OECD Economic Surveys: Poland 2018
Executive summary
Abstract
Growth is strong, and the labour market is booming
Economic growth remains strong. Rising social transfers and a booming labour market are underpinning rapid consumption growth. The unemployment rate is at a record low level, labour shortages are spreading, and there are early signs of accelerating wages. The labour market is expected to tighten further, leading to somewhat faster wage and price inflation. After a severe contraction in 2016, investment is projected to recover, driven by faster disbursements of EU structural funds, capacity constraints and low real interest rates.

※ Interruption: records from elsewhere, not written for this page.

Valine/isoleucine biosynthesis, pyruvate => valine / 2-oxobutanoate => isoleucine (module M00019, complete in this genome)
Step 1: Pyruvate => (S)-2-Acetolactate. (S)-2-Acetolactate + CO2 <=> 2 Pyruvate (R00226, EC 2.2.1.6). Catalysed by acetolactate synthase I/II/III large subunit: MKLM6_3333; acetolactate synthase I/III small subunit: MKLM6_3334.
Step 2: (S)-2-Acetolactate <=> 3-Hydroxy-3-methyl-2-oxobutanoic acid (R05071, EC 1.1.1.86). Catalysed by ketol-acid reductoisomerase: MKLM6_3335.
Step 3: 3-Hydroxy-3-methyl-2-oxobutanoic acid => (R)-2,3-Dihydroxy-3-methylbutanoate. (R)-2,3-Dihydroxy-3-methylbutanoate + NADP+ <=> 3-Hydroxy-3-methyl-2-oxobutanoic acid + NADPH + H+ (R04440, EC 1.1.1.86). Catalysed by ketol-acid reductoisomerase: MKLM6_3335.
- Alternative to steps 2-3: (S)-2-Acetolactate => (R)-2,3-Dihydroxy-3-methylbutanoate. (R)-2,3-Dihydroxy-3-methylbutanoate + NADP+ <=> (S)-2-Acetolactate + NADPH + H+ (R04439, EC 1.1.1.86). Catalysed by ketol-acid reductoisomerase: MKLM6_3335.
Step 4: (R)-2,3-Dihydroxy-3-methylbutanoate => 3-Methyl-2-oxobutanoic acid. (R)-2,3-Dihydroxy-3-methylbutanoate <=> 3-Methyl-2-oxobutanoic acid + H2O (R04441, EC 4.2.1.9). Catalysed by dihydroxy-acid dehydratase: MKLM6_2683.
Step 5: 3-Methyl-2-oxobutanoic acid <=> L-Valine. L-Valine + 2-Oxoglutarate <=> 3-Methyl-2-oxobutanoic acid + L-Glutamate (R01214, EC 2.6.1.42). Catalysed by branched-chain amino acid aminotransferase: MKLM6_3339.
Step 6: New starting compound: 2-Oxobutanoate => (S)-2-Aceto-2-hydroxybutanoate. Pyruvate + 2-Oxobutanoate <=> (S)-2-Aceto-2-hydroxybutanoate + CO2 (R08648, EC 2.2.1.6). Catalysed by acetolactate synthase I/II/III large subunit: MKLM6_3333; acetolactate synthase I/III small subunit: MKLM6_3334.
Step 7: (S)-2-Aceto-2-hydroxybutanoate <=> (R)-3-Hydroxy-3-methyl-2-oxopentanoate (R05069, EC 1.1.1.86). Catalysed by ketol-acid reductoisomerase: MKLM6_3335.
Step 8: (R)-3-Hydroxy-3-methyl-2-oxopentanoate => (R)-2,3-Dihydroxy-3-methylpentanoate. (R)-2,3-Dihydroxy-3-methylpentanoate + NADP+ <=> (R)-3-Hydroxy-3-methyl-2-oxopentanoate + NADPH + H+ (R05068, EC 1.1.1.86). Catalysed by ketol-acid reductoisomerase: MKLM6_3335.
Step 9: (R)-2,3-Dihydroxy-3-methylpentanoate => (S)-3-Methyl-2-oxopentanoic acid. (R)-2,3-Dihydroxy-3-methylpentanoate <=> (S)-3-Methyl-2-oxopentanoic acid + H2O (R05070, EC 4.2.1.9). Catalysed by dihydroxy-acid dehydratase: MKLM6_2683.
Step 10: (S)-3-Methyl-2-oxopentanoic acid <=> L-Isoleucine. L-Isoleucine + 2-Oxoglutarate <=> (S)-3-Methyl-2-oxopentanoic acid + L-Glutamate (R02199, EC 2.6.1.42). Catalysed by branched-chain amino acid aminotransferase: MKLM6_3339.

Citrate cycle, first carbon oxidation, oxaloacetate => 2-oxoglutarate (module M00010, complete in this genome)
Step 1: Oxaloacetate + Acetyl-CoA => Citrate. Citrate + CoA <=> Acetyl-CoA + H2O + Oxaloacetate (R00351, EC 2.3.3.1). Catalysed by citrate synthase: MKLM6_1981, MKLM6_3854.
Step 2: Citrate => Isocitrate. Citrate <=> cis-Aconitate + H2O (R01325, EC 4.2.1.3). Catalysed by aconitate hydratase 2 / 2-methylisocitrate dehydratase: MKLM6_2354. Then: Isocitrate <=> cis-Aconitate + H2O (R01900, EC 4.2.1.3). Catalysed by aconitate hydratase 2 / 2-methylisocitrate dehydratase: MKLM6_2354. Alternatively: Citrate <=> Isocitrate (R01324, EC 4.2.1.3). Catalysed by aconitate hydratase 2 / 2-methylisocitrate dehydratase: MKLM6_2354.
Step 3: Isocitrate => 2-Oxoglutarate. Isocitrate + NADP+ <=> Oxalosuccinate + NADPH + H+ (R01899, EC 1.1.1.42). Catalysed by isocitrate dehydrogenase: MKLM6_4066. Then: Oxalosuccinate <=> 2-Oxoglutarate + CO2 (R00268, EC 1.1.1.42). Catalysed by isocitrate dehydrogenase: MKLM6_4066. Alternatively: Isocitrate + NADP+ <=> 2-Oxoglutarate + CO2 + NADPH + H+ (R00267, EC 1.1.1.42). Catalysed by isocitrate dehydrogenase: MKLM6_4066. Alternatively: Isocitrate + NAD+ <=> 2-Oxoglutarate + CO2 + NADH + H+ (R00709, EC 1.1.1.41). Catalysed by isocitrate dehydrogenase (NAD+): MKLM6_2356.

Ornithine biosynthesis, glutamate => ornithine (module M00028, complete in this genome)
Step 1: L-Glutamate => N-Acetyl-L-glutamate. Acetyl-CoA + L-Glutamate <=> CoA + N-Acetyl-L-glutamate (R00259, EC 2.3.1.1). Catalysed by glutamate N-acetyltransferase / amino-acid N-acetyltransferase: MKLM6_0189; amino-acid N-acetyltransferase: MKLM6_2686.
Step 2: N-Acetyl-L-glutamate => N-Acetyl-L-glutamate 5-phosphate. ATP + N-Acetyl-L-glutamate <=> ADP + N-Acetyl-L-glutamate 5-phosphate (R02649, EC 2.7.2.8). Catalysed by acetylglutamate kinase: MKLM6_0638.
Step 3: N-Acetyl-L-glutamate 5-phosphate => N-Acetyl-L-glutamate 5-semialdehyde. N-Acetyl-L-glutamate 5-semialdehyde + Orthophosphate + NADP+ <=> N-Acetyl-L-glutamate 5-phosphate + NADPH + H+ (R03443, EC 1.2.1.38). Catalysed by N-acetyl-gamma-glutamyl-phosphate reductase: MKLM6_2714.
Step 4: N-Acetyl-L-glutamate 5-semialdehyde => N-Acetylornithine. N-Acetylornithine + 2-Oxoglutarate <=> N-Acetyl-L-glutamate 5-semialdehyde + L-Glutamate (R02283, EC 2.6.1.11). Catalysed by acetylornithine/N-succinyldiaminopimelate aminotransferase: MKLM6_2680.
Step 5: N-Acetylornithine => L-Ornithine. N-Acetylornithine + L-Glutamate <=> L-Ornithine + N-Acetyl-L-glutamate (R02282, EC 2.3.1.35). Catalysed by glutamate N-acetyltransferase / amino-acid N-acetyltransferase: MKLM6_0189.

Isoleucine biosynthesis, pyruvate => 2-oxobutanoate (module M00535, complete in this genome)
Step 1: Pyruvate => (R)-2-Methylmalate. Acetyl-CoA + Pyruvate + H2O <=> (R)-2-Methylmalate + CoA (R07399, EC 2.3.3.21). Catalysed by (R)-citramalate synthase: MKLM6_1526.
Step 2: (R)-2-Methylmalate => 2-Methylmaleate. (R)-2-Methylmalate <=> 2-Methylmaleate + H2O (R03896, EC 4.2.1.35). Catalysed by 3-isopropylmalate/(R)-2-methylmalate dehydratase large subunit: MKLM6_0744; 3-isopropylmalate/(R)-2-methylmalate dehydratase small subunit: MKLM6_0743.
Step 3: 2-Methylmaleate => D-erythro-3-Methylmalate. 2-Methylmaleate + H2O <=> D-erythro-3-Methylmalate (R03898, EC 4.2.1.35). Catalysed by 3-isopropylmalate/(R)-2-methylmalate dehydratase large subunit: MKLM6_0744; 3-isopropylmalate/(R)-2-methylmalate dehydratase small subunit: MKLM6_0743.
Step 4: D-erythro-3-Methylmalate => 2-Oxobutanoate. 2-Oxobutanoate + CO2 + NADH + H+ <=> D-erythro-3-Methylmalate + NAD+ (R00994, EC 1.1.1.85). Catalysed by 3-isopropylmalate dehydrogenase: MKLM6_0742, MKLM6_1533.

Leucine biosynthesis, 2-oxoisovalerate => 2-oxoisocaproate (module M00432, complete in this genome)
Step 1: 3-Methyl-2-oxobutanoic acid + Acetyl-CoA => alpha-Isopropylmalate. alpha-Isopropylmalate + CoA <=> Acetyl-CoA + 3-Methyl-2-oxobutanoic acid + H2O (R01213, EC 2.3.3.13). Catalysed by 2-isopropylmalate synthase: MKLM6_1149, MKLM6_4159.
Step 2: alpha-Isopropylmalate => (2R,3S)-3-Isopropylmalate. alpha-Isopropylmalate <=> 2-Isopropylmaleate + H2O (R03968, EC 4.2.1.33). Catalysed by 3-isopropylmalate/(R)-2-methylmalate dehydratase large subunit: MKLM6_0744; 3-isopropylmalate/(R)-2-methylmalate dehydratase small subunit: MKLM6_0743. Then: (2R,3S)-3-Isopropylmalate <=> 2-Isopropylmaleate + H2O (R04001, EC 4.2.1.33). Catalysed by 3-isopropylmalate/(R)-2-methylmalate dehydratase large subunit: MKLM6_0744; 3-isopropylmalate/(R)-2-methylmalate dehydratase small subunit: MKLM6_0743.
Step 3: (2R,3S)-3-Isopropylmalate => 4-Methyl-2-oxopentanoate. (2R,3S)-3-Isopropylmalate + NAD+ <=> (2S)-2-Isopropyl-3-oxosuccinate + NADH + H+ (R04426, EC 1.1.1.85). Catalysed by 3-isopropylmalate dehydrogenase: MKLM6_0742, MKLM6_1533. Then: 4-Methyl-2-oxopentanoate + CO2 <=> (2S)-2-Isopropyl-3-oxosuccinate (R01652). Non-enzymatic.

New public benefits have helped to bring down poverty
Unlike in many other countries poverty and income inequality have fallen, and large family benefits introduced in 2016 have helped to bring down child poverty further. They are also meant to promote fertility in the context of very rapid ageing. On the other hand, there is a risk that the benefits might induce less-skilled women to leave the labour market for longer after childbirth, shortening their contribution periods to pensions. Together with the recent lowering of the retirement age back to only 60 for women, this will heighten risks of old-age poverty. The government is working to improve currently limited access to affordable childcare services. Insufficient institutional care for the elderly is another barrier to female employment and improved well-being for seniors.

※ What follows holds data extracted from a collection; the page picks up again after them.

  D-Tagatose 6-phosphate <=> D-Tagatose 1,6-bisphosphate. D-Tagatose 6-phosphate + ATP <=> D-Tagatose 1,6-bisphosphate + ADP (R03236, EC 2.7.1.11). Catalysed by 6-phosphofructokinase 1: pfkA; 6-phosphofructokinase 2: DVA44_14120.
  D-Tagatose 6-phosphate <=> D-Tagatose 1,6-bisphosphate. CTP + D-Tagatose 6-phosphate <=> CDP + D-Tagatose 1,6-bisphosphate (R03237, EC 2.7.1.11). Catalysed by 6-phosphofructokinase 1: pfkA; 6-phosphofructokinase 2: DVA44_14120.
  D-Tagatose 6-phosphate <=> D-Tagatose 1,6-bisphosphate. UTP + D-Tagatose 6-phosphate <=> UDP + D-Tagatose 1,6-bisphosphate (R03238, EC 2.7.1.11). Catalysed by 6-phosphofructokinase 1: pfkA; 6-phosphofructokinase 2: DVA44_14120.
  D-Tagatose 6-phosphate <=> D-Tagatose 1,6-bisphosphate. ITP + D-Tagatose 6-phosphate <=> IDP + D-Tagatose 1,6-bisphosphate (R03239, EC 2.7.1.11). Catalysed by 6-phosphofructokinase 1: pfkA; 6-phosphofructokinase 2: DVA44_14120.
  myo-Inositol 4-phosphate <=> myo-Inositol. myo-Inositol 4-phosphate + H2O <=> myo-Inositol + Orthophosphate (R01186, EC 3.1.3.25). Catalysed by myo-inositol-1(or 4)-monophosphatase: DVA44_06010.
  Glycerone <=> Glycerol. Glycerol + NAD+ <=> Glycerone + NADH + H+ (R01034, EC 1.1.1.6). Catalysed by glycerol dehydrogenase: DVA44_23045.
  4-Aminobutyraldehyde <=> 4-Aminobutanoate. 4-Aminobutyraldehyde + NADP+ + H2O <=> 4-Aminobutanoate + NADPH + H+ (R01986, EC 1.2.1.3). Catalysed by aldehyde dehydrogenase (NAD+): DVA44_21060.
  4-Aminobutyraldehyde <=> 4-Aminobutanoate. 4-Aminobutyraldehyde + NAD+ + H2O <=> 4-Aminobutanoate + NADH + H+ (R02549, EC 1.2.1.19, 1.2.1.3). Catalysed by aldehyde dehydrogenase (NAD+): DVA44_21060; aminobutyraldehyde dehydrogenase: patD.
  N-Methylputrescine <=> 1-Methylpyrrolinium. N-Methylputrescine + Oxygen + H+ <=> 1-Methylpyrrolinium + Hydrogen peroxide + Ammonia (R04027, EC 1.4.3.21). Catalysed by primary-amine oxidase: DVA44_10855.
  Putrescine <=> 4-Aminobutyraldehyde. Putrescine + 2-Oxoglutarate <=> 4-Aminobutyraldehyde + L-Glutamate (R01155, EC 2.6.1.82). Catalysed by putrescine aminotransferase: ygjG.
  3,4-Dihydroxymandelaldehyde <=> 3,4-Dihydroxyphenylethyleneglycol. 3,4-Dihydroxyphenylethyleneglycol + NAD+ <=> 3,4-Dihydroxymandelaldehyde + NADH + H+ (R04880, EC 1.1.1.1). Catalysed by S-(hydroxymethyl)glutathione dehydrogenase / alcohol dehydrogenase: DVA44_11375, DVA44_23915; acetaldehyde dehydrogenase / alcohol dehydrogenase: DVA44_10005; alcohol dehydrogenase, propanol-preferring: DVA44_12035; alcohol dehydrogenase: fucO (DVA44_23260).
  Creatinine <=> N-Methylhydantoin. Creatinine + H2O <=> N-Methylhydantoin + Ammonia (R02922, EC 3.5.4.21). Catalysed by cytosine/creatinine deaminase: DVA44_01830.
  L-Glutamate 5-semialdehyde <=> L-Glutamate. L-Glutamate 5-semialdehyde + NAD+ + H2O <=> L-Glutamate + NADH + H+ (R00245, EC 1.2.1.88). Catalysed by RHH-type transcriptional regulator, proline utilization regulon repressor / proline dehydrogenase / delta 1-pyrroline-5-carboxylate dehydrogenase: DVA44_15405.
  3'-Phosphoadenylyl sulfate <=> Adenylyl sulfate. 3'-Phosphoadenylyl sulfate + H2O <=> Adenylyl sulfate + Orthophosphate (R00508, EC 3.1.3.7). Catalysed by 3'(2'), 5'-bisphosphate nucleotidase: DVA44_21525.
  D-Galactose <=> D-Tagatose (R13545, EC 5.3.1.4). Catalysed by L-arabinose isomerase: DVA44_20295.
  Lactose <=> alpha-D-Glucose + D-Galactose. Lactose + H2O <=> alpha-D-Glucose + D-Galactose (R01678, EC 3.2.1.23). Catalysed by beta-galactosidase: DVA44_18490.
  Raffinose <=> Sucrose. Raffinose + H2O <=> D-Galactose + Sucrose (R01103, EC 3.2.1.22). Catalysed by alpha-galactosidase: DVA44_23275.
  Melibiose <=> D-Glucose. Melibiose + H2O <=> D-Galactose + D-Glucose (R01101, EC 3.2.1.22). Catalysed by alpha-galactosidase: DVA44_23275.
  D-Gal alpha 1->6D-Gal alpha 1->6D-Glucose <=> D-Galactose. D-Gal alpha 1->6D-Gal alpha 1->6D-Glucose + H2O <=> D-Galactose + Melibiose (R05549, EC 3.2.1.22). Catalysed by alpha-galactosidase: DVA44_23275.
  Raffinose <=> Stachyose. Stachyose + H2O <=> Raffinose + D-Galactose (R03634, EC 3.2.1.22). Catalysed by alpha-galactosidase: DVA44_23275.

Raising Poland’s capacity to innovate would ensure continued convergence to higher living standards
Poland’s income convergence has mainly resulted from efficiency gains thanks to sectoral restructuring and foreign technology absorption. As its labour productivity is still 40% below the OECD average, Poland now needs to strengthen its technology adoption and own innovation capacity. Research and development (R&D) investment is weak as is innovation activity, in particular in small and medium-sized enterprises (SMEs). Infrastructure is still a bottleneck, and there is much room to improve its environmental impact. In its Strategy for Responsible Development the government plans higher R&D tax incentives along with increased public support for innovation in SMEs, venture capital market and infrastructure development, largely dependent on EU structural funds financing.

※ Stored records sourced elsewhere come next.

## Pentose phosphate pathway (Pentose phosphate cycle) (module M00004, complete in this genome)
1. beta-D-Glucose 6-phosphate <=> D-Glucono-1,5-lactone 6-phosphate. beta-D-Glucose 6-phosphate + NADP+ <=> D-Glucono-1,5-lactone 6-phosphate + NADPH + H+ (R02736, EC 1.1.1.363, 1.1.1.49). Catalysed by glucose-6-phosphate 1-dehydrogenase: zwf (DAETH_24110). Alternatively: beta-D-Glucose 6-phosphate + NAD+ <=> D-Glucono-1,5-lactone 6-phosphate + NADH + H+ (R10907, EC 1.1.1.363). Catalysed by glucose-6-phosphate 1-dehydrogenase: zwf.
2. D-Glucono-1,5-lactone 6-phosphate <=> 6-Phospho-D-gluconate. D-Glucono-1,5-lactone 6-phosphate + H2O <=> 6-Phospho-D-gluconate (R02035, EC 3.1.1.31). Catalysed by 6-phosphogluconolactonase: pgl (DAETH_24130).
3. 6-Phospho-D-gluconate <=> D-Ribulose 5-phosphate. 6-Phospho-D-gluconate + NADP+ <=> D-Ribulose 5-phosphate + CO2 + NADPH + H+ (R01528, EC 1.1.1.44). Catalysed by 6-phosphogluconate dehydrogenase: DAETH_24100. Alternatively: 6-Phospho-D-gluconate + NAD+ <=> D-Ribulose 5-phosphate + CO2 + NADH + H+ (R10221, EC 1.1.1.343). Catalysed by 6-phosphogluconate dehydrogenase: DAETH_24100.
4. D-Ribulose 5-phosphate <=> D-Xylulose 5-phosphate (R01529, EC 5.1.3.1). Catalysed by ribulose-phosphate 3-epimerase: DAETH_22950.
5. From the product of step 3: D-Ribulose 5-phosphate <=> D-Ribose 5-phosphate. D-Ribose 5-phosphate <=> D-Ribulose 5-phosphate (R01056, EC 5.3.1.6). Catalysed by ribose 5-phosphate isomerase A: rpiA (DAETH_17320).
6. D-Ribose 5-phosphate + D-Xylulose 5-phosphate <=> Sedoheptulose 7-phosphate + D-Glyceraldehyde 3-phosphate. Sedoheptulose 7-phosphate + D-Glyceraldehyde 3-phosphate <=> D-Ribose 5-phosphate + D-Xylulose 5-phosphate (R01641, EC 2.2.1.1). Catalysed by transketolase: DAETH_00280.
7. Sedoheptulose 7-phosphate + D-Glyceraldehyde 3-phosphate <=> D-Erythrose 4-phosphate + D-Fructose 6-phosphate (R08575, EC 2.2.1.2). Catalysed by transaldolase: tal (DAETH_15990).
8. D-Erythrose 4-phosphate + D-Xylulose 5-phosphate <=> D-Fructose 6-phosphate + D-Glyceraldehyde 3-phosphate. D-Fructose 6-phosphate + D-Glyceraldehyde 3-phosphate <=> D-Erythrose 4-phosphate + D-Xylulose 5-phosphate (R01067, EC 2.2.1.1). Catalysed by transketolase: DAETH_00280.
9. D-Fructose 6-phosphate <=> alpha-D-Glucose 6-phosphate. alpha-D-Glucose 6-phosphate <=> D-Fructose 6-phosphate (R13199, EC 5.3.1.9). Catalysed by glucose-6-phosphate isomerase: pgi (DAETH_22170).
10. alpha-D-Glucose 6-phosphate <=> beta-D-Glucose 6-phosphate (R02739, EC 5.3.1.9). Catalysed by glucose-6-phosphate isomerase: pgi.

## Valine/isoleucine biosynthesis, pyruvate => valine / 2-oxobutanoate => isoleucine (module M00019, complete in this genome)
1. Pyruvate <=> (S)-2-Acetolactate. (S)-2-Acetolactate + CO2 <=> 2 Pyruvate (R00226, EC 2.2.1.6). Catalysed by acetolactate synthase I/II/III large subunit: DAETH_08110; acetolactate synthase I/III small subunit: ilvN (DAETH_08100).
2. (S)-2-Acetolactate <=> 3-Hydroxy-3-methyl-2-oxobutanoic acid (R05071, EC 1.1.1.86). Catalysed by ketol-acid reductoisomerase: ilvC (DAETH_08080).
3. 3-Hydroxy-3-methyl-2-oxobutanoic acid => (R)-2,3-Dihydroxy-3-methylbutanoate. (R)-2,3-Dihydroxy-3-methylbutanoate + NADP+ <=> 3-Hydroxy-3-methyl-2-oxobutanoic acid + NADPH + H+ (R04440, EC 1.1.1.86). Catalysed by ketol-acid reductoisomerase: ilvC.
* Alternative to steps 2-3: (S)-2-Acetolactate => (R)-2,3-Dihydroxy-3-methylbutanoate. (R)-2,3-Dihydroxy-3-methylbutanoate + NADP+ <=> (S)-2-Acetolactate + NADPH + H+ (R04439, EC 1.1.1.86). Catalysed by ketol-acid reductoisomerase: ilvC.
4. (R)-2,3-Dihydroxy-3-methylbutanoate <=> 3-Methyl-2-oxobutanoic acid. (R)-2,3-Dihydroxy-3-methylbutanoate <=> 3-Methyl-2-oxobutanoic acid + H2O (R04441, EC 4.2.1.9). Catalysed by dihydroxy-acid dehydratase: ilvD (DAETH_14360).
5. 3-Methyl-2-oxobutanoic acid <=> L-Valine. L-Valine + 2-Oxoglutarate <=> 3-Methyl-2-oxobutanoic acid + L-Glutamate (R01214, EC 2.6.1.42). Catalysed by branched-chain amino acid aminotransferase: DAETH_42000.
6. New starting compound: 2-Oxobutanoate <=> (S)-2-Aceto-2-hydroxybutanoate. Pyruvate + 2-Oxobutanoate <=> (S)-2-Aceto-2-hydroxybutanoate + CO2 (R08648, EC 2.2.1.6). Catalysed by acetolactate synthase I/II/III large subunit: DAETH_08110; acetolactate synthase I/III small subunit: ilvN.
7. (S)-2-Aceto-2-hydroxybutanoate <=> (R)-3-Hydroxy-3-methyl-2-oxopentanoate (R05069, EC 1.1.1.86). Catalysed by ketol-acid reductoisomerase: ilvC.
8. (R)-3-Hydroxy-3-methyl-2-oxopentanoate => (R)-2,3-Dihydroxy-3-methylpentanoate. (R)-2,3-Dihydroxy-3-methylpentanoate + NADP+ <=> (R)-3-Hydroxy-3-methyl-2-oxopentanoate + NADPH + H+ (R05068, EC 1.1.1.86). Catalysed by ketol-acid reductoisomerase: ilvC.
9. (R)-2,3-Dihydroxy-3-methylpentanoate <=> (S)-3-Methyl-2-oxopentanoic acid. (R)-2,3-Dihydroxy-3-methylpentanoate <=> (S)-3-Methyl-2-oxopentanoic acid + H2O (R05070, EC 4.2.1.9). Catalysed by dihydroxy-acid dehydratase: ilvD.
10. (S)-3-Methyl-2-oxopentanoic acid <=> L-Isoleucine. L-Isoleucine + 2-Oxoglutarate <=> (S)-3-Methyl-2-oxopentanoic acid + L-Glutamate (R02199, EC 2.6.1.42). Catalysed by branched-chain amino acid aminotransferase: DAETH_42000.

Investment in higher education and research will strengthen innovation and technology absorption
Poland’s spending on higher education and research, the quality of its research and the supply of researchers are all relatively low but rising. The government plans a much needed reform of higher education and public research to strengthen the quality of training for students and researchers and currently weak science-industry collaboration. The new agency for academic exchange is an opportunity to work more closely with Polish and foreign researchers trained abroad to build on their knowledge and networks. Developing mentoring and consulting services for small firms to help them cope with often complicated procedures to draw on innovation support and find partners in science would ensure policy effectiveness.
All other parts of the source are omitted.